### Instructions for the task
So that the copy matches the original, retype each line of the material below exactly.

### Exercise data
Golgi Cisternae Pericentriolar Stack Reorganization
Signed pathway graph from Reactome. Organism: Homo sapiens.

PLK1 activates or gives rise to (+) GORASP1

Genes (2): GORASP1, PLK1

### Answer to this problem
Golgi Cisternae Pericentriolar Stack Reorganization
Signed pathway graph from Reactome. Organism: Homo sapiens.

PLK1 activates or gives rise to (+) GORASP1

Genes (2): GORASP1, PLK1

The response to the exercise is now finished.